Je pense également à la manière de faire aimer l’histoire à une jeunesse fascinée par le monde virtuel. C’est tout l’enjeu de la réforme de l’enseignement. Nos responsables doivent forcément œuvrer dans ce sens. Les choses vont vite, très vite même. Il faut certes sensibiliser les jeunes à l’importance de leur histoire, car celle-ci est un héritage commun, qui porte leurs racines et les valeurs de leurs ancêtres.

Aussi, le monde virtuel doit être perçu et utilisé comme une précieuse opportunité pour véhiculer les messages, les idées et les connaissances que nous pensons -dans un consensus national- être le meilleur pour les générations à venir. À cet effet, il est nécessaire de trouver des formes de communication adaptées pour la transmission de cet héritage de génération en génération, ainsi que de nouvelles méthodes d’enseignement, c’est-à-dire des moyens attractifs, tels que des supports multimédias, la diffusion de films et documentaires à caractère historique, l’organisation de festivals autour de personnalités historiques, avec des expositions, des pièces de théâtre… L’exemple d’autres pays qui vulgarisent l’histoire à travers la bande dessinée est toujours bon à prendre.

En 2023, vous avez déclaré que votre direction travaille sur le lancement d’un portail électronique qui permettra aux citoyens et aux chercheurs d’avoir accès à des documents historiques. Dites-nous un peu plus sur l’objectif de ce projet et sur la date de sa mise en marche.

Conformément aux hautes instructions de Sa Majesté le Roi Mohammed VI, que Dieu L’assiste, et dans le cadre de la démocratisation du savoir, la Direction des Archives royales a très bien avancé dans le processus de numérisation de ses fonds et a entamé le projet d’un portail. Parmi les objectifs de ce projet, la DAR souhaite s’inscrire dans le processus de modernisation en figurant sur la Toile mondiale, et ce, afin de partager la connaissance et de la rapprocher du citoyen et lui faciliter l’accès à l’information.
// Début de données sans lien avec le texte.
Cardiolipin Biosynthesis CL(15:0/18:0/18:2(9Z,11Z)/21:0) (SMP0662293)

Organism: Rattus norvegicus
Category: Metabolite Pathway / Metabolic
Propagated by homology from SMP0221777

Summary:
Cardiolipin (CL) is an important component of the inner mitochondrial membrane where it constitutes about 20% of the total lipid composition. It is essential for the optimal function of numerous enzymes that are involved in mitochondrial energy metabolism (Wikipedia). Cardiolipin biosynthesis occurs mainly in the mitochondria, but there also exists an alternative synthesis route for CDP-diacylglycerol that takes place in the endoplasmic reticulum. This second route may supplement this pathway. All membrane-localized enzymes are coloured dark green in the image. First, dihydroxyacetone phosphate (or glycerone phosphate) from glycolysis is used by the cytosolic enzyme glycerol-3-phosphate dehydrogenase [NAD(+)] to synthesize sn-glycerol 3-phosphate. Second, the mitochondrial outer membrane enzyme glycerol-3-phosphate acyltransferase esterifies an acyl-group to the sn-1 position of sn-glycerol 3-phosphate to form 1-acyl-sn-glycerol 3-phosphate (lysophosphatidic acid or LPA). Third, the enzyme 1-acyl-sn-glycerol-3-phosphate acyltransferase converts LPA into phosphatidic acid (PA or 1,2-diacyl-sn-glycerol 3-phosphate) by esterifying an acyl-group to the sn-2 position of the glycerol backbone. PA is then transferred to the inner mitochondrial membrane to continue cardiolipin synthesis. Fourth, magnesium-dependent phosphatidate cytidylyltransferase catalyzes the conversion of PA into CDP-diacylglycerol. Fifth, CDP-diacylglycerol--glycerol-3-phosphate 3-phosphatidyltransferase synthesizes phosphatidylglycerophosphate (PGP). Sixth, phosphatidylglycerophosphatase and protein-tyrosine phosphatase dephosphorylates PGP to form phosphatidylglycerol (PG). Last, cardiolipin synthase catalyzes the synthesis of cardiolipin by transferring a phosphatidyl group from a second CDP-diacylglycerol to PG. It requires a divalent metal cation cofactor.

References:
PMID 15057822, PMID 22673903, PMID 15489334, PMID 15632090
# Pancreatic lipase-related protein 2 (gene PNLIPRP2, UniProt P54317, HMDBP00245, locus 10q25.3); also called PL-RP2, Galactolipase (part 6 of 28)

Organism: Homo sapiens

## Associated metabolites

Ce portail électronique s’adressera aux chercheurs, aux diplomates, aux spécialistes du patrimoine, aux journalistes, mais également aux jeunes et à tous ceux qui s’intéressent généralement à notre pays. Il visera notamment à faire connaître à travers les archives existantes l’ancienneté de l’État marocain, ses fondements, sa pérennité, son ouverture sur l’autre. Nous chercherons à travers ce site web à expliquer et à vulgariser aux citoyens les événements commémorés annuellement et à faire connaître leur histoire et leur symbolique. Nous ne manquerons pas de mettre en relief la question de l’intégrité territoriale. Et notre souhait est de lancer ce portail incessamment.